Was immer in der DDR schief laufen mochte, Familie Brückmann war
davon wenig betroffen. Das Leben war ausgefüllt, der Beruf machte
Freude, der 1975 geborene Sohn wuchs und gedieh. Das Haus der Eltern
lag in einem wahren Paradies, was wollte man mehr. Nein, Marion Brückmann
sah sicherlich keine Veranlassung, mit einem Transparent durch die Steinstraße
zu laufen und gesellschaftliche Veränderungen einzufordern. An
ihr wäre jeder operative Einsatz der MfS verschwendet gewesen.
Genossin war sie dennoch nicht, wozu auch? Sie machte ihren Job. Den
machte sie gut. Darüber hinaus gab es wenig Anlass, sich in die
gesamtgesellschaftlichen Konflikte einzumengen. Als dann aber die Revolution
ihre Ziele erreicht hatte und die Gerontokraten von Wandlitz ihre Hüte
hatten nehmen müssen, da standen schon die in den Startlöchern,
welche die ostdeutschen Filetstücke der Industrie für sich
zu sichern planten. Rede- und Reisefreiheit waren das eine. Nun aber
kam noch die Freiheit dazu, auf der Straße liegen zu dürfen,
egal wieviele Jahre man schon ordentlich gearbeitet hatte. Quasi von
heute auf morgen wurde Marion Brückmanns Sprachschatz um die Vokabel
„Kurzarbeit Null Stunden“ bereichert. Und auch die Tätigkeit
im neu gegründeten Betriebsrat schützte sie nicht vor der
Kündigung. Bei der Abwicklung ihres Betriebes namens der Thyssen
Sonnenberg GmbH durfte sie noch mithelfen. Dann war Schluss. Ihre Person
kam ins Gespräch, als die IG Metall in der Havelstadt ein eigenes
Regionalbüro aufzubauen plante. Sie hatte sich durch ihre Mitwirkung
beim mit der Treuhand ausgehandelten Sozialplan für die entlassenen
Mitarbeiter empfohlen. Das Problem der Arbeitslosigkeit ließ sie
nicht los. Sie wollte etwas tun für die, die keine Arbeit mehr
finden konnten. Und so gründete sie mit Gleichgesinnten den Verein
zur Förderung des Umweltschutzes. Das klingt zunächst einmal
paradox. Aber anders ließ sich in der bundesdeutschen fiskalischen
Bürokratie keine Förderungsfähigkeit herstellen. Die
Arbeitslosen, die über diesen Verein ABM-Maßnahmen erhielten,
engagierten sich ja dann auch tatsächlich in Umweltschutzprojekten.
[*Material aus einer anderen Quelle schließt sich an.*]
# CPC017 A549 24H-ag 556-10.0

Organism: Homo sapiens
Source: Enrichr library LINCS L1000 Chem Pert
Set type: genes differentially expressed after treatment with a drug or compound
Resource: https://clue.io/

Up-regulated or higher (46):
NHLRC2, PAH, CYP2E1, BAG3, PTK2B, IFT122, DHX9, DPF2, ATP5MG, ACSF2, QKI, IFNA2, C5, RPA2, ATXN10, CDC14B, ZSCAN18, ANGPT2, TGM1, AOX1, SLC35F2, NPRL3, PPP1R14B, MAPKBP1, GDI2,
MAPRE3, FRS3, ARPP19, EPN2, NRG1, NUP42, ZNF512B, PPP2R5C, C1orf56, LANCL1, FGA, BCL6, RAB11FIP2, ABI2, LARP1, ITGA2, KCNK5, TGFB2, CALM1, SOS2, CRBN

Down-regulated or lower (19):
ADRA1A, EBAG9, ARID4A, GFI1B, AURKA, CCNF, ACSBG1, DAXX, ASB8, GNAI3, ENOPH1, XBP1, ZNF586, UBE3C, CORO1A, CYP4A11, IGF2BP2, ATP9B, DNASE1L1
CPC016 A549 6H-riboflavine-10.0
Homo sapiens, Enrichr library LINCS L1000 Chem Pert

Set type: genes differentially expressed after treatment with a drug or compound
Resource: https://clue.io/

Up-regulated or higher (106):
NFKBIB, MARS1, CD4, USP15, EHD2, LPCAT4, PLXNB2, KDM4A, PHKA1, SIGLEC8, PPP1CA, DTL, DENND2D, NSUN6, NR0B2, GABPB1, NBR1, NPHP4, COPS7B, KCNA3, BCL7C, MEIS3P1, BRD3OS, OGT, PSORS1C2,
WDR59, TAPBPL, PTMA, OSBPL7, KCNK5, RPS6KB1, OR2J3, IL6ST, JPT2, ARL6IP1, INO80B, RENBP, IGFALS, KAZN, SEC63, KNG1, PYGL, MYCBP2, ZNF329, PPIA, PAGR1, ITGBL1, CRBN, SPICE1, PDK3,
WASHC3, NRXN2, HNRNPA3, IFNA2, ITGB1BP1, KATNA1, GAPDH, KDM5B, IL16, HUS1, HUNK, KIF22, PGAM1, LSM14A, TM4SF1, PCBD1, DLEC1, SHTN1, NRG1, ZNF10, TXNRD1, NOX4, COPS8, IQGAP1, CDH3,
PPFIBP2, YIPF1, PRDM2, HSPG2, CNDP2, UBR5, ITGA2B, JAG2, IGF2R, IGHMBP2, ACLY, TOR1AIP1, CALU, NCR3, TBC1D1, FBXO9, NR0B1, INF2, EPS15, CCKBR, NPRL3, ARF6, RELB, LOC145678, CCND2,
CEBPZ, DICER1, MLEC, SOS2, PRPF18, AAGAB

Down-regulated or lower (94):
- ABCC3 (ATP binding cassette subfamily C member 3)
- ABLIM1 (actin binding LIM protein 1)
- ADGRB1 (adhesion G protein-coupled receptor B1)
- AGPAT4 (1-acylglycerol-3-phosphate O-acyltransferase 4)
- AK2 (adenylate kinase 2)
- AKR1C1 (aldo-keto reductase family 1 member C1)
- AMZ2 (archaelysin family metallopeptidase 2)
- AP1S2 (adaptor related protein complex 1 subunit sigma 2)
- AP3S2 (adaptor related protein complex 3 subunit sigma 2)
- APOC4 (apolipoprotein C4)
- ARHGAP33 (Rho GTPase activating protein 33)
- ARHGAP35 (Rho GTPase activating protein 35)
- ARPP19 (cAMP regulated phosphoprotein 19)
- ASAP3 (ArfGAP with SH3 domain, ankyrin repeat and PH domain 3)
- ASGR2 (asialoglycoprotein receptor 2)
- ASMT (acetylserotonin O-methyltransferase)
- ATP2C1 (ATPase secretory pathway Ca2+ transporting 1)
- ATP6V0A2 (ATPase H+ transporting V0 subunit a2)
- ATP6V0E2 (ATPase H+ transporting V0 subunit e2)
- ATRX (ATRX chromatin remodeler)
- ATXN7L1 (ataxin 7 like 1)
- B3GALT1 (beta-1,3-galactosyltransferase 1)
- BABAM2 (BRISC and BRCA1 A complex member 2)
- BAHD1 (bromo adjacent homology domain containing 1)
- BIN1 (bridging integrator 1)
- CACNB1 (calcium voltage-gated channel auxiliary subunit beta 1)
- CAPNS1 (calpain small subunit 1)
- CAPRIN1 (cell cycle associated protein 1)
- CASP10 (caspase 10)
- CCDC33 (coiled-coil domain containing 33)
- CCDC40 (coiled-coil domain 40 molecular ruler complex subunit)
- CCDC92 (coiled-coil domain containing 92)
- CCL19 (C-C motif chemokine ligand 19)
- CCL5 (C-C motif chemokine ligand 5)
- CCNF (cyclin F)
- CCNL2 (cyclin L2)
- CD7 (CD7 molecule)
- CEP85 (centrosomal protein 85)
- CHKA (choline kinase alpha)
- CIB2 (calcium and integrin binding family member 2)
- CLEC7A (C-type lectin domain containing 7A)
- CLN5 (CLN5 lysosomal BMP synthase)
- CMPK1 (cytidine/uridine monophosphate kinase 1)
- CNTNAP1 (contactin associated protein 1)
- CPS1 (carbamoyl-phosphate synthase 1)
- CUL4B (cullin 4B)
- CYP2C9 (cytochrome P450 family 2 subfamily C member 9)
- DENR (density regulated re-initiation and release factor)
- DHRS2 (dehydrogenase/reductase 2)
- DIAPH1 (diaphanous related formin 1)
- DNAJC4 (DnaJ heat shock protein family (Hsp40) member C4)
- E2F4 (E2F transcription factor 4)
- EEF1G (eukaryotic translation elongation factor 1 gamma)
- EHD1 (EH domain containing 1)
- EHMT1 (euchromatic histone lysine methyltransferase 1)
- EIF1AX (eukaryotic translation initiation factor 1A X-linked)
- EIF5A (eukaryotic translation initiation factor 5A)
- EPHA7 (EPH receptor A7)
- ESRP2 (epithelial splicing regulatory protein 2)
- ESRRA (estrogen related receptor alpha)
- EVPL (envoplakin)
- FAM163A (family with sequence similarity 163 member A)
- FDFT1 (farnesyl-diphosphate farnesyltransferase 1)
- GALE (UDP-galactose-4-epimerase)
- GATA3 (GATA binding protein 3)
- GDI2 (GDP dissociation inhibitor 2)
- HADH (hydroxyacyl-CoA dehydrogenase)
- HADHA (hydroxyacyl-CoA dehydrogenase trifunctional multienzyme complex subunit alpha)
- HBB (hemoglobin subunit beta)
- HCN2 (hyperpolarization activated cyclic nucleotide gated potassium and sodium channel 2)
- HDLBP (high density lipoprotein binding protein)
- HEMK1 (HemK methyltransferase 1, mitochondrial release factors N(5)-glutamine)
- HSD17B12 (hydroxysteroid 17-beta dehydrogenase 12)
- KCNJ5 (potassium inwardly rectifying channel subfamily J member 5)
- LINC01565 (long independently transcribed non-coding RNA 1565)
- MYBL2 (MYB proto-oncogene like 2)
- NALF2 (NALCN channel auxiliary factor 2)
- NR2C2 (nuclear receptor subfamily 2 group C member 2)
- PLXNA1 (plexin A1)
- PPIG (peptidylprolyl isomerase G)
- PUM2 (pumilio RNA binding family member 2)
- QTMAN (queuosine-tRNA mannosyltransferase)
- RNASEH2A (ribonuclease H2 subunit A)
- SGCB (sarcoglycan beta)
- SIKE1 (suppressor of IKBKE 1)
- SLC38A6 (solute carrier family 38 member 6)
- SOX11 (SRY-box transcription factor 11)
- SSTR3 (somatostatin receptor 3)
- SZRD1 (SUZ RNA binding domain containing 1)
- TNFRSF4 (TNF receptor superfamily member 4)
- ZSCAN12 (zinc finger and SCAN domain containing 12)
- ZSCAN16 (zinc finger and SCAN domain containing 16)
- ZYX (zyxin)
- ZZEF1 (zinc finger ZZ-type and EF-hand domain containing 1)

Das bunte Spektrum der Träger aber wurde politisch gewollt nach
und nach ausgedünnt, was dazu führte, dass auch dieser Verein
1999 aufgeben und seine Mitarbeiter entlassen musste. Arbeitslosigkeit
bedeutete für Marion Brückmann keineswegs Untätigkeit.
Bei der 1994 anstehenden Bürgermeisterwahl in Päwesin kandidierte
sie und – gewann! Ein Jahr lang saß sie auf dem Stuhl, den
vor ihr 1946 schon der große Wilhelm Fraenger innehatte, bevor
ihn OB Lange in Brandenburg an der Havel zu seinem Kulturstadtrat berief.
Die Wende sieht sie weniger euphorisch, als es bei entsprechenden Festansprachen
immer wieder durchklingt. Sie sieht auch die Schattenseiten der Entwicklung:
„Was nutzt mir das Überangebot in den Reisebüros oder
den Supermärkten, wenn ich kein Geld in der Tasche habe?“,
und „Das falsche Wort an der falschen Stelle hat einem früher
Schwierigkeiten bereitet und – das tut es heute auch noch. Nur
die Stelle hat sich eben geändert.“ Nüchtern resümiert
hier eine Frau, deren Erfahrungen und deren unermüdliches Engagement
gerade für die Schwachen der neuen Gesellschaft nicht mehr viel
Raum für schwülstige Sonntagsreden lassen. Gerade, weil es
auch Frauen nach der Wende schwer hatten, war Marion Brückmann
auch viele Jahre im Vorstand des Demokratischen Frauenbundes tätig.
Ehrenamtlich, versteht sich. Denn – das ist eine fundamentale
Lehre aus der Wendezeit : Freiheit kostet – vor allem Geld!